**INFORMATION**
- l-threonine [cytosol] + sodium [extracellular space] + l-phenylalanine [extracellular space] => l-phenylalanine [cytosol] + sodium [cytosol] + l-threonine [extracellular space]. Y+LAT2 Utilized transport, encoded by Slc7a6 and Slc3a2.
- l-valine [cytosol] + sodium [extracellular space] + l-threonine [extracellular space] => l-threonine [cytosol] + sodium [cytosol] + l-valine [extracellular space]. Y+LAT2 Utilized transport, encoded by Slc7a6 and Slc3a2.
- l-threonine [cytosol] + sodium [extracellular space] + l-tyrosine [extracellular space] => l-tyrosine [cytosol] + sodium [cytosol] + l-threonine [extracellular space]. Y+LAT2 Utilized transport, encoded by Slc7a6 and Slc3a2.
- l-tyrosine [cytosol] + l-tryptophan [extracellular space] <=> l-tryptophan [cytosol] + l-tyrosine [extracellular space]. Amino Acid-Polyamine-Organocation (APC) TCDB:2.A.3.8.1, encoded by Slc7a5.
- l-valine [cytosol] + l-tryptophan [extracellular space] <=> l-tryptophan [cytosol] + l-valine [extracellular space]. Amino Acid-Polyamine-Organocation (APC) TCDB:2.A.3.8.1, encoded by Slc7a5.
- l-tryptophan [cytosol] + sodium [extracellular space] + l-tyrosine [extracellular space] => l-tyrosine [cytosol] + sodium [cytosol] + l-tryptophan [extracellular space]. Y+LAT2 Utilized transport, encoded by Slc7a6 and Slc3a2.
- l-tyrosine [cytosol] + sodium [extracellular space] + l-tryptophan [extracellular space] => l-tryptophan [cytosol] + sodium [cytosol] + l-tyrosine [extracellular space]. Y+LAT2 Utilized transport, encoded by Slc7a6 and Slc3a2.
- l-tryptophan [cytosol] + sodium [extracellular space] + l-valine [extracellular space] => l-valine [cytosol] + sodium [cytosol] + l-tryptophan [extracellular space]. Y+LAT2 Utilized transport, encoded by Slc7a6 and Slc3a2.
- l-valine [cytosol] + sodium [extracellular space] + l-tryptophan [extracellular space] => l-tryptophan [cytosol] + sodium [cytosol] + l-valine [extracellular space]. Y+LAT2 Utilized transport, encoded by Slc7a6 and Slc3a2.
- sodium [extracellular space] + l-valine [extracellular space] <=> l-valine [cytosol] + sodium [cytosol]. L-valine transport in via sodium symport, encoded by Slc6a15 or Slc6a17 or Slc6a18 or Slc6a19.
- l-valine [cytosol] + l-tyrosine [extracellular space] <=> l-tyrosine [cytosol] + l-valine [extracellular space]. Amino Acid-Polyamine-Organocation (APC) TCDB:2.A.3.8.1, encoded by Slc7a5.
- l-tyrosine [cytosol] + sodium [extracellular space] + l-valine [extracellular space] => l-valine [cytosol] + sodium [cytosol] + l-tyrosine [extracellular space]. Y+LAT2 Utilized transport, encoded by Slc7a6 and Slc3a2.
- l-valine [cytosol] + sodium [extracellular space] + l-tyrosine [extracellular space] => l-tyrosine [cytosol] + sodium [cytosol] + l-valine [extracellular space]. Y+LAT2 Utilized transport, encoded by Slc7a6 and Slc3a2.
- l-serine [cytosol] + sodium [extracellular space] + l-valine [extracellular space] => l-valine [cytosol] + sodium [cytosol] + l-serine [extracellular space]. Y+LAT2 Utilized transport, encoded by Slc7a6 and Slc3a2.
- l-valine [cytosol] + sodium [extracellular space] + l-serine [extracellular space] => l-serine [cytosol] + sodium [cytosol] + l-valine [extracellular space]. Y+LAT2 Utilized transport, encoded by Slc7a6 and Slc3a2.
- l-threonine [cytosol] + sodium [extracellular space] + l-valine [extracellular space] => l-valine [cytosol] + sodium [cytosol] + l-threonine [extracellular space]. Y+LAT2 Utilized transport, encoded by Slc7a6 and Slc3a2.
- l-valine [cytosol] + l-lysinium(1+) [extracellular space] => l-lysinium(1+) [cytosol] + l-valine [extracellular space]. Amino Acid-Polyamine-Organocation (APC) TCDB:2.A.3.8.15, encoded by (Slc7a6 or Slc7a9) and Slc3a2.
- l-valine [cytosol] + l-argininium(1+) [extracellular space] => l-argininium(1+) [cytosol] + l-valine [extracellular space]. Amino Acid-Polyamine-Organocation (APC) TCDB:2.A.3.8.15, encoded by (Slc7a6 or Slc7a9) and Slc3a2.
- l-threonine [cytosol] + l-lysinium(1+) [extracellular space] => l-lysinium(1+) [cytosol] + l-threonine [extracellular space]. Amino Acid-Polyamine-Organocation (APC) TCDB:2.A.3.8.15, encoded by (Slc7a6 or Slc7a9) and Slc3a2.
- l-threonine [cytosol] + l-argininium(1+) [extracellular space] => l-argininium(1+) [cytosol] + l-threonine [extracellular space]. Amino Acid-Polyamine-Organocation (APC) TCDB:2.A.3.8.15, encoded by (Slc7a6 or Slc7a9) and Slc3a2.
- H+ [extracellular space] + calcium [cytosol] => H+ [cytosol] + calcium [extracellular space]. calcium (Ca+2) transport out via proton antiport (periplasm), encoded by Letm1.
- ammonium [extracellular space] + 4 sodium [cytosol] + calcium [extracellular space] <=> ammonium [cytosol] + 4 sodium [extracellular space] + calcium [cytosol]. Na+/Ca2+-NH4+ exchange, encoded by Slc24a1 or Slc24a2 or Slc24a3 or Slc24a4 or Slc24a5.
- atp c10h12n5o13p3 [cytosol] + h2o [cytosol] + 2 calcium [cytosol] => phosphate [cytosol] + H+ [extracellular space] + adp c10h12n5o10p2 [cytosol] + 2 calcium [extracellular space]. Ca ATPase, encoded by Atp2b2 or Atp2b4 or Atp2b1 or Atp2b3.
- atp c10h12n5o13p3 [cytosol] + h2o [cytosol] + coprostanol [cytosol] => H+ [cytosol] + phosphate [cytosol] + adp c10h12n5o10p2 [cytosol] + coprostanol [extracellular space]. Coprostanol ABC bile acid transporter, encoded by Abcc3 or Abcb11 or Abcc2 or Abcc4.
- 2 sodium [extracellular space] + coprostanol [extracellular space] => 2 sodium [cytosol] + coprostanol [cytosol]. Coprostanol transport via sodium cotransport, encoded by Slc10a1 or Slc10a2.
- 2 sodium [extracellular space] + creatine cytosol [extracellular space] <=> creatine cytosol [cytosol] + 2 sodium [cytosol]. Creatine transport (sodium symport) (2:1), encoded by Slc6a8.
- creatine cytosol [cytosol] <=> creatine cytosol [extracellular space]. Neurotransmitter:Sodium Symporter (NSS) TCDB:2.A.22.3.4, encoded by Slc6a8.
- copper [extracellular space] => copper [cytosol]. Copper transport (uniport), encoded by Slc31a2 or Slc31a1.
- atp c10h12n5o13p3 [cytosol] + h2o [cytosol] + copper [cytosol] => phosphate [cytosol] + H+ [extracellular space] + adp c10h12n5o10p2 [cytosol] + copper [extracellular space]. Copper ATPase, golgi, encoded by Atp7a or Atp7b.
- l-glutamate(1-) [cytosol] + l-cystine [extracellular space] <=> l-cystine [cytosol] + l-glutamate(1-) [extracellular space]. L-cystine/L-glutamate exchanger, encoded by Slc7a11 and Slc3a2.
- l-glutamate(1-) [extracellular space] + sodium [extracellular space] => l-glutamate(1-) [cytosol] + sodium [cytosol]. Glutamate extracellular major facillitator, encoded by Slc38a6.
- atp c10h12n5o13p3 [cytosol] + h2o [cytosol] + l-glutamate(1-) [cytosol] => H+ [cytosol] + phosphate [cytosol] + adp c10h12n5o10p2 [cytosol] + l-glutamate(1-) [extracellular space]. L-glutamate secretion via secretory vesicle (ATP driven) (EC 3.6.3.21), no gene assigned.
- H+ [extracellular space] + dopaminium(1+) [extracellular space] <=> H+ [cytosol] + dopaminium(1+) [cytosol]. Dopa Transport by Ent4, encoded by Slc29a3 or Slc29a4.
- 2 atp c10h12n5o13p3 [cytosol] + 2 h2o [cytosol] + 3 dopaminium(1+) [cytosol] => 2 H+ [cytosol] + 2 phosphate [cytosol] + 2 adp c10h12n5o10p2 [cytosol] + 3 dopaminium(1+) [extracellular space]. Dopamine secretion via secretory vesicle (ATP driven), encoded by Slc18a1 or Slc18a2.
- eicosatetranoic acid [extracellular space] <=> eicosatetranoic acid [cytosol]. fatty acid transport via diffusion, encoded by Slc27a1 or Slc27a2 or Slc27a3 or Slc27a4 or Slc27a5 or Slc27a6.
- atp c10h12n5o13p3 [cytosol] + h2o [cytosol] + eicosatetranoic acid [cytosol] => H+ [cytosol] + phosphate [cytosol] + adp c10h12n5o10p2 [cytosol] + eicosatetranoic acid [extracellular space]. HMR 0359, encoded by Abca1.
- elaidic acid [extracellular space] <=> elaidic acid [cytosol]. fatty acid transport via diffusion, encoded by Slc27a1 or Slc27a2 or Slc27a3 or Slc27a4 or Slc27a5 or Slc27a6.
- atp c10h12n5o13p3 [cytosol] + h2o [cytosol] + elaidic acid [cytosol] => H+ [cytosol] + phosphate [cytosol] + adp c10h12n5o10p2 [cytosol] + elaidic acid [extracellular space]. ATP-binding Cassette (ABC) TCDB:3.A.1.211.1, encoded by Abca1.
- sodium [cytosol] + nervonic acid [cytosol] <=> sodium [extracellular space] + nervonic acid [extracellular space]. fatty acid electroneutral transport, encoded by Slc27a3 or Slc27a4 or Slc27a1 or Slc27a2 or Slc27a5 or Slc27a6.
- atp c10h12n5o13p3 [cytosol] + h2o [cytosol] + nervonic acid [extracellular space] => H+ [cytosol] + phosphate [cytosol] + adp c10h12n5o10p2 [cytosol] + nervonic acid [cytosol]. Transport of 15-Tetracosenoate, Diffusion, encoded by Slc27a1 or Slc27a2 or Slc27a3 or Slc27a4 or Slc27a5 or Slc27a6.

--

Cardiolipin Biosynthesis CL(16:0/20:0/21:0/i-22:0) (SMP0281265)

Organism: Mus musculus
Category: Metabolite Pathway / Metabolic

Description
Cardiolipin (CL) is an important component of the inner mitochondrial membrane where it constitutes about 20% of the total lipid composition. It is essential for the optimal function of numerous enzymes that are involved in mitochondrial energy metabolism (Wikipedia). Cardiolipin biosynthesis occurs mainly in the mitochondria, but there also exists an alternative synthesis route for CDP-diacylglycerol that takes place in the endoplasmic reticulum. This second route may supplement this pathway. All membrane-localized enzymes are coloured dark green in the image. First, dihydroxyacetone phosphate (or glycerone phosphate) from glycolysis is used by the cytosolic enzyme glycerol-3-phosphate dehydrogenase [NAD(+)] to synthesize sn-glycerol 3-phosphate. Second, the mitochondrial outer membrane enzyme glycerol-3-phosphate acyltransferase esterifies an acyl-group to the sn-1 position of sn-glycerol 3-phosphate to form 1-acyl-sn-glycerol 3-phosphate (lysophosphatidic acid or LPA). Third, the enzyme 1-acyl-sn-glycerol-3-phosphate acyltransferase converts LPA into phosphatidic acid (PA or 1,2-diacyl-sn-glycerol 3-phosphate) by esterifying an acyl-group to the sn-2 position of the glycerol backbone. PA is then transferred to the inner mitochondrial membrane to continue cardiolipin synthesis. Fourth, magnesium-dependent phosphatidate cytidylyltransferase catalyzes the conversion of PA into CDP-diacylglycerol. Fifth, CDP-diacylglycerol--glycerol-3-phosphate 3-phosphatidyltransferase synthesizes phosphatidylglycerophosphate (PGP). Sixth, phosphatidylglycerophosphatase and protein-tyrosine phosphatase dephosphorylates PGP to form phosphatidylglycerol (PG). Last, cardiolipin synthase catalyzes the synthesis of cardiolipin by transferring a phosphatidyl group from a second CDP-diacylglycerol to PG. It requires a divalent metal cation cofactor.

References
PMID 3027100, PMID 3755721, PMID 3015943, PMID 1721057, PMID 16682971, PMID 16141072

* * *

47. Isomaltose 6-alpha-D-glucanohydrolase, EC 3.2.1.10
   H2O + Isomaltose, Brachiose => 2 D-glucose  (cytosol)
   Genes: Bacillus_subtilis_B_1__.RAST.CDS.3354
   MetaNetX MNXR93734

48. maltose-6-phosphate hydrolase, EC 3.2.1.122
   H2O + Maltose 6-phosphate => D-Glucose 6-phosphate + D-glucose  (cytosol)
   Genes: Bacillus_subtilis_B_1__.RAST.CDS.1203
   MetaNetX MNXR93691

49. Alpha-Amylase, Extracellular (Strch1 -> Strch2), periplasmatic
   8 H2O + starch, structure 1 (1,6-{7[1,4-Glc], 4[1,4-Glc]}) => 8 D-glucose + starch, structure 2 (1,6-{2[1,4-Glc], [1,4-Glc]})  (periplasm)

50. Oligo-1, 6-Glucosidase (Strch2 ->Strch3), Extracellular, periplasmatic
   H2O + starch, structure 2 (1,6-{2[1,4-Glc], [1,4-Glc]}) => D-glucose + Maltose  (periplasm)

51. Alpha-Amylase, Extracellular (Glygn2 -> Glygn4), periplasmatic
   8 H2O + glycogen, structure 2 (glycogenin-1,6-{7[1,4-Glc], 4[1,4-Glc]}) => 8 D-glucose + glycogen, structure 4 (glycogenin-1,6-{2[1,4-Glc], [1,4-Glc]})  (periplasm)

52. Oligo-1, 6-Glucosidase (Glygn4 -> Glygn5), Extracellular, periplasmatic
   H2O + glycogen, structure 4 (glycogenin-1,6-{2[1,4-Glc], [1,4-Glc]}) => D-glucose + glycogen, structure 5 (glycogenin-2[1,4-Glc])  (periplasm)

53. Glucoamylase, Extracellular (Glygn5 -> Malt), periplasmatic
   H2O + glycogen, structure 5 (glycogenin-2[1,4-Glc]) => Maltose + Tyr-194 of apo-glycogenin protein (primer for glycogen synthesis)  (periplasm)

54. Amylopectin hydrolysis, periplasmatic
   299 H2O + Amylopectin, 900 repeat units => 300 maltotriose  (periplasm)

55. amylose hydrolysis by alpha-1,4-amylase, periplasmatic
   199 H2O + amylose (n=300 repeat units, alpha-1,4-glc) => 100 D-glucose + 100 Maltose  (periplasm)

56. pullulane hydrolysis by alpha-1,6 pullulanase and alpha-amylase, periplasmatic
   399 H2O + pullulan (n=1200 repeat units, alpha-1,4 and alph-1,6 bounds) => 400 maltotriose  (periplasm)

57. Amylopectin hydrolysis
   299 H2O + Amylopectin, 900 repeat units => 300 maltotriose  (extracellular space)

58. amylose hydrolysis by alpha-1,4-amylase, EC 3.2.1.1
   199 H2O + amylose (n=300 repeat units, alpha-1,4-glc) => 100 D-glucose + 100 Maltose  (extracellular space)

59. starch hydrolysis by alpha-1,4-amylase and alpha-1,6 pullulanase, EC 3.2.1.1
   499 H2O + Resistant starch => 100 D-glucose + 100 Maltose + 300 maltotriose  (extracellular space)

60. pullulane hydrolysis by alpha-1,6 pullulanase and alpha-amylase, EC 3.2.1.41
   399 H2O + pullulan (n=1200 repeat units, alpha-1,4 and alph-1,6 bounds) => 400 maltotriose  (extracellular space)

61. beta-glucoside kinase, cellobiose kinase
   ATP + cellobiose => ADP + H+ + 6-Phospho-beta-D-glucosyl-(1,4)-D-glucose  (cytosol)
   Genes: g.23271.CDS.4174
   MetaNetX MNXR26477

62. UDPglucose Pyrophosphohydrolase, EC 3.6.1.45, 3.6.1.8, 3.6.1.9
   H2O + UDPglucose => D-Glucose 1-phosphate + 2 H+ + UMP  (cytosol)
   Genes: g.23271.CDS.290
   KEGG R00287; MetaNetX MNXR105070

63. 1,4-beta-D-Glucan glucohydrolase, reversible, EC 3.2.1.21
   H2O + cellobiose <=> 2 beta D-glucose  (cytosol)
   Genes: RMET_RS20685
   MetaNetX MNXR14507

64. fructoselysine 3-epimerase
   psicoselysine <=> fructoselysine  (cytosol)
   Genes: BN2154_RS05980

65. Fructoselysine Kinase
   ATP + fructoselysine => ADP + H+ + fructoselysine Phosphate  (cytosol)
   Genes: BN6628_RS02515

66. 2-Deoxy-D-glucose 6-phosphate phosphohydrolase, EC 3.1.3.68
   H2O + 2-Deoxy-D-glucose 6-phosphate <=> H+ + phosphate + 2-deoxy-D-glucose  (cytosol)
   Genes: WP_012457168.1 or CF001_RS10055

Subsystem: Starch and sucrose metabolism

**REQUIRED WORK**
Starting at the line that contains "55. amylose hydrolysis" and stopping after the line that contains "58. amylose hydrolysis", write out every line exactly as it appears above, and no other line.

**EXERCISE ANSWER**
55. amylose hydrolysis by alpha-1,4-amylase, periplasmatic
   199 H2O + amylose (n=300 repeat units, alpha-1,4-glc) => 100 D-glucose + 100 Maltose  (periplasm)

56. pullulane hydrolysis by alpha-1,6 pullulanase and alpha-amylase, periplasmatic
   399 H2O + pullulan (n=1200 repeat units, alpha-1,4 and alph-1,6 bounds) => 400 maltotriose  (periplasm)

57. Amylopectin hydrolysis
   299 H2O + Amylopectin, 900 repeat units => 300 maltotriose  (extracellular space)

58. amylose hydrolysis by alpha-1,4-amylase, EC 3.2.1.1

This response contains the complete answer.